*** AVAILABLE RECORDS Section Begins ***

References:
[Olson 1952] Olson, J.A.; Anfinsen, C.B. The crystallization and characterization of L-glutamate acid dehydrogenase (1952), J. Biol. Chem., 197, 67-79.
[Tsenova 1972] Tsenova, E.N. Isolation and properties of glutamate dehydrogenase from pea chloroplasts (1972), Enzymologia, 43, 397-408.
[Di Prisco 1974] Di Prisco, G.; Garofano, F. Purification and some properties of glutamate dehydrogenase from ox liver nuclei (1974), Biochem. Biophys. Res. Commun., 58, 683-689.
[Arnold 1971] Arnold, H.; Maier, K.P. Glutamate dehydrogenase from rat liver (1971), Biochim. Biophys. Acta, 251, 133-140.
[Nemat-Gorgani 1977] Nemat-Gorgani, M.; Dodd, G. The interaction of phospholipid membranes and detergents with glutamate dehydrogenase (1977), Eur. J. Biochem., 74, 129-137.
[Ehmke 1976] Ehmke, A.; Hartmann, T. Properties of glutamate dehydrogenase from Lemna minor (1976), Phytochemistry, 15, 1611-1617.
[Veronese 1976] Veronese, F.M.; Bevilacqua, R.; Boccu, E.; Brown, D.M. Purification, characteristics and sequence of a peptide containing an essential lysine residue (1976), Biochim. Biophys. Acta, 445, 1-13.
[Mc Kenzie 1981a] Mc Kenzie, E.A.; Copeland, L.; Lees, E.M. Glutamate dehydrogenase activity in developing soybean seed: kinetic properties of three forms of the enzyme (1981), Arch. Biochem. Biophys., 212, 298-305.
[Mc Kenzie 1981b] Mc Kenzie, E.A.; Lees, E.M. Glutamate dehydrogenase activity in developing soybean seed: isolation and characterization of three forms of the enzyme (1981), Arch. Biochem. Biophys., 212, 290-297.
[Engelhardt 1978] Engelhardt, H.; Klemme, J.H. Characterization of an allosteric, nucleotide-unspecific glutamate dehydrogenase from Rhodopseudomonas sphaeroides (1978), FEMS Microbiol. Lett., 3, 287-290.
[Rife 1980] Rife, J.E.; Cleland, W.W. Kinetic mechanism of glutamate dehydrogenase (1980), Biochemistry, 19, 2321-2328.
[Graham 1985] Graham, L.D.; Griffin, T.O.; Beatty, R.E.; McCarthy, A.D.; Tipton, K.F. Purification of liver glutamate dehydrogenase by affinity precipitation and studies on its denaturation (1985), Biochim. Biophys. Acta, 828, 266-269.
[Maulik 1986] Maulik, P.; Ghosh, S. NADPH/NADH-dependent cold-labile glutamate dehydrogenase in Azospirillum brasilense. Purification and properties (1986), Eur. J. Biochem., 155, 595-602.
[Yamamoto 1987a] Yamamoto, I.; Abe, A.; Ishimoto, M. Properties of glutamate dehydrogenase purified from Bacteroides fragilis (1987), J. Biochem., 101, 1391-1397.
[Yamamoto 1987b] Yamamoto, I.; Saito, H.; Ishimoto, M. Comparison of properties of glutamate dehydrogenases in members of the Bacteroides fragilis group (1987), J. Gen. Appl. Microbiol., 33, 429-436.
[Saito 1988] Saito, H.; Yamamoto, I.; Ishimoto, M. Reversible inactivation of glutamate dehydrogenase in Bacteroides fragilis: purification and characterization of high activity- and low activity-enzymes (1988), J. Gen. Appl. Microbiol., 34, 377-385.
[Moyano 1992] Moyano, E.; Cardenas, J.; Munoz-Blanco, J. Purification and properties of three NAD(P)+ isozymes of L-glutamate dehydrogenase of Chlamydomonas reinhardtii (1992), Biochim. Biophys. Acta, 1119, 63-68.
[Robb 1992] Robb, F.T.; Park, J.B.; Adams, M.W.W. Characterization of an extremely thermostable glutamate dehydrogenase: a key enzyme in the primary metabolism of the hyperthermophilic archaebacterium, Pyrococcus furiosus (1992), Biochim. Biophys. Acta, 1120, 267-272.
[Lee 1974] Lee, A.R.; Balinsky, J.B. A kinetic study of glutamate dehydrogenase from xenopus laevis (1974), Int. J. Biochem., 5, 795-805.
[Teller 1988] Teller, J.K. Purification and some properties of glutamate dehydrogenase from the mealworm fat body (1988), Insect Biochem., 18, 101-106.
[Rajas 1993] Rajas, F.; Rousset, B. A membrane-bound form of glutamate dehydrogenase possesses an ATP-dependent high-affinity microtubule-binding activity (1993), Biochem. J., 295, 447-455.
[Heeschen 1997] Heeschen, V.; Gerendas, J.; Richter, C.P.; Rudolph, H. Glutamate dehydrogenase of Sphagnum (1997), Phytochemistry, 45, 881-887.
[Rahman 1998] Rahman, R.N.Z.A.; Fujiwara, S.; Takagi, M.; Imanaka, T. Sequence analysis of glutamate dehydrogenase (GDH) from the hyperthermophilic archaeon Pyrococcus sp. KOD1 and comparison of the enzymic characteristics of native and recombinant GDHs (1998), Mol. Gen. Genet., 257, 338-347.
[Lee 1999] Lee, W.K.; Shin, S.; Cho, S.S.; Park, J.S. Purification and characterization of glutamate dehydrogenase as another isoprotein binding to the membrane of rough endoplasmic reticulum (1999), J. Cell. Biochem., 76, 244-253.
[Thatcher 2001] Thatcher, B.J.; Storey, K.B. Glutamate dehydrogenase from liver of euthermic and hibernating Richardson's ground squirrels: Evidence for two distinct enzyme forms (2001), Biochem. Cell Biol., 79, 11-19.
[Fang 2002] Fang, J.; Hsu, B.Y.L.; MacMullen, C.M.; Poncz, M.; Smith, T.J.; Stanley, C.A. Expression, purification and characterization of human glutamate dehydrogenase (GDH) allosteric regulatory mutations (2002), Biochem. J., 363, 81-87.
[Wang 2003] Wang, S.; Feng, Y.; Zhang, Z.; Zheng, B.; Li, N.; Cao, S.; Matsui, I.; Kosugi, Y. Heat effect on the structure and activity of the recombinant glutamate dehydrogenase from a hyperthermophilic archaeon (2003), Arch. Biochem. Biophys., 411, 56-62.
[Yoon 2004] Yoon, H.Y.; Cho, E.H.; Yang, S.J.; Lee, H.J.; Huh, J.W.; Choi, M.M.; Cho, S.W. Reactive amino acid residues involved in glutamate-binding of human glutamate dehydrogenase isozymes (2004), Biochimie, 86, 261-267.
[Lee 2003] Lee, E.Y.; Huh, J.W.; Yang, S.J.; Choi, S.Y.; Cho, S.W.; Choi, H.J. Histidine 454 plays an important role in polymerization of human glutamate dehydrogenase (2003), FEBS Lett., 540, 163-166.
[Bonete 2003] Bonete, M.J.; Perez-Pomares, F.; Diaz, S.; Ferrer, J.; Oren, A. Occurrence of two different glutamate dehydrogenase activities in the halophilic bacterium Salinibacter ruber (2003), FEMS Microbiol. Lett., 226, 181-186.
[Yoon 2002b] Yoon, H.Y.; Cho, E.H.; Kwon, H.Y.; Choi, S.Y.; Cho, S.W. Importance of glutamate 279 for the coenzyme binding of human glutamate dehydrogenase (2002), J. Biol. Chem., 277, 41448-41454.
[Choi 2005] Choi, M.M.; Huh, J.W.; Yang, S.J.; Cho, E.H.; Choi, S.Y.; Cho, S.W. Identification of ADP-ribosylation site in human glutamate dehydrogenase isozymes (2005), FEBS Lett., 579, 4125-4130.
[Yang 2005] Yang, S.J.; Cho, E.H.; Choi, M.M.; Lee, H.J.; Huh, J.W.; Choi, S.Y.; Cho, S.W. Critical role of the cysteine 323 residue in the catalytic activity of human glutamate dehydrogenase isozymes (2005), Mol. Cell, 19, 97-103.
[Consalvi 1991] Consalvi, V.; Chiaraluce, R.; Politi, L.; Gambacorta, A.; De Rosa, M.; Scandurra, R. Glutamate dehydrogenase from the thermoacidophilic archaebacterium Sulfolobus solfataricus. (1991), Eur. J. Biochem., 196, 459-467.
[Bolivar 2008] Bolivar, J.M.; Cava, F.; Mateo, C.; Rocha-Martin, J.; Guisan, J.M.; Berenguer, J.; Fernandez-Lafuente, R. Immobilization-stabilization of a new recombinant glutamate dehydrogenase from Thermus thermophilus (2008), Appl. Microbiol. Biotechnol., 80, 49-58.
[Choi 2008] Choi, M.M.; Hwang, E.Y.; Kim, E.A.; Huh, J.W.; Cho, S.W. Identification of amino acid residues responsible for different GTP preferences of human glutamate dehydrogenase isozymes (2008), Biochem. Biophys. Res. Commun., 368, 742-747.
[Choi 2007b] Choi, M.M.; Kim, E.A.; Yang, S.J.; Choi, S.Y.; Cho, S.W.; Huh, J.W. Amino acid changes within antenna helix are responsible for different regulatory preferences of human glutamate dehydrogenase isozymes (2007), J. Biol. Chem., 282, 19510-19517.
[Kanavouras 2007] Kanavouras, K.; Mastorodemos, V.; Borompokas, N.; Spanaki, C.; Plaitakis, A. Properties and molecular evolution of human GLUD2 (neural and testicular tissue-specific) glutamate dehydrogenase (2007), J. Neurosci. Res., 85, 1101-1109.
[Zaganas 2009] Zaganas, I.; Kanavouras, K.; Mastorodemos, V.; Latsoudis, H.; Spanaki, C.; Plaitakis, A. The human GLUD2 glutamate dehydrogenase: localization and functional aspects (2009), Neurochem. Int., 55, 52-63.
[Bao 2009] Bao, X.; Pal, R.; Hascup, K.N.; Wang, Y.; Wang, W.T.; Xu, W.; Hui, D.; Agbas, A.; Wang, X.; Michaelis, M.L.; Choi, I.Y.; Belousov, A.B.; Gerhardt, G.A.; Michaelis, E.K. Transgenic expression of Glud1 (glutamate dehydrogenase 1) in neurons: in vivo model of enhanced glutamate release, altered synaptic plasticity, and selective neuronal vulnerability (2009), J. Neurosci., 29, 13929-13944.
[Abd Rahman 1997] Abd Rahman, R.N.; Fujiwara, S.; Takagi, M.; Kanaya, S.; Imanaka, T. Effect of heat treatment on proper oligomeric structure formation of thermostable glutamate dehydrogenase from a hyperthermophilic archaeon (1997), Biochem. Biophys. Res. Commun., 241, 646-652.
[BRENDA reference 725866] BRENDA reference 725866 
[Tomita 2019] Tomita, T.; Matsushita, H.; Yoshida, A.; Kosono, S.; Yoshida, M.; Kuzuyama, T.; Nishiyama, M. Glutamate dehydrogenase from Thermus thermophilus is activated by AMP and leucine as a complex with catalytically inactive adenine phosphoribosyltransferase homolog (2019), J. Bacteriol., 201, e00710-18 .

*** AVAILABLE RECORDS Section Ends ***
*** AVAILABLE RECORDS Section Begins ***

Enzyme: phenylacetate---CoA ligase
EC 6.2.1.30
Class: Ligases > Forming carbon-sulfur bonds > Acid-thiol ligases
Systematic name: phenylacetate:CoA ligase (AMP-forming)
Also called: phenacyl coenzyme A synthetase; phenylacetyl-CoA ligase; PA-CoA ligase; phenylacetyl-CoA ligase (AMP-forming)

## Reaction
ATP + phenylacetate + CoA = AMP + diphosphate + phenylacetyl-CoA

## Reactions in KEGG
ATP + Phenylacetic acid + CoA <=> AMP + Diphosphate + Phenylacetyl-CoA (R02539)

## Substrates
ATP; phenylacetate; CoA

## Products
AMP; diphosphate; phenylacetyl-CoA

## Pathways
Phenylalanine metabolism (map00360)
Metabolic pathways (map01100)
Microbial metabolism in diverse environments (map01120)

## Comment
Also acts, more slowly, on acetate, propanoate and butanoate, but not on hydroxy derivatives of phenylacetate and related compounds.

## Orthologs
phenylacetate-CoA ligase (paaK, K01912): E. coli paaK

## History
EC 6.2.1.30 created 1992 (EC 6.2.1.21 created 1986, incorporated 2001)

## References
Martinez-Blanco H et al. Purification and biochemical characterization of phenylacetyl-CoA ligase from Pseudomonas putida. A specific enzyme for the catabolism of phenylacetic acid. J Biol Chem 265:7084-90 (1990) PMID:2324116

*** AVAILABLE RECORDS Section Ends ***

> [WORK REQUEST]:
Filter the data for the string "some" and copy every line that has it.

> [RESPONSE TO THE EXERCISE]:
[Di Prisco 1974] Di Prisco, G.; Garofano, F. Purification and some properties of glutamate dehydrogenase from ox liver nuclei (1974), Biochem. Biophys. Res. Commun., 58, 683-689.
[Teller 1988] Teller, J.K. Purification and some properties of glutamate dehydrogenase from the mealworm fat body (1988), Insect Biochem., 18, 101-106.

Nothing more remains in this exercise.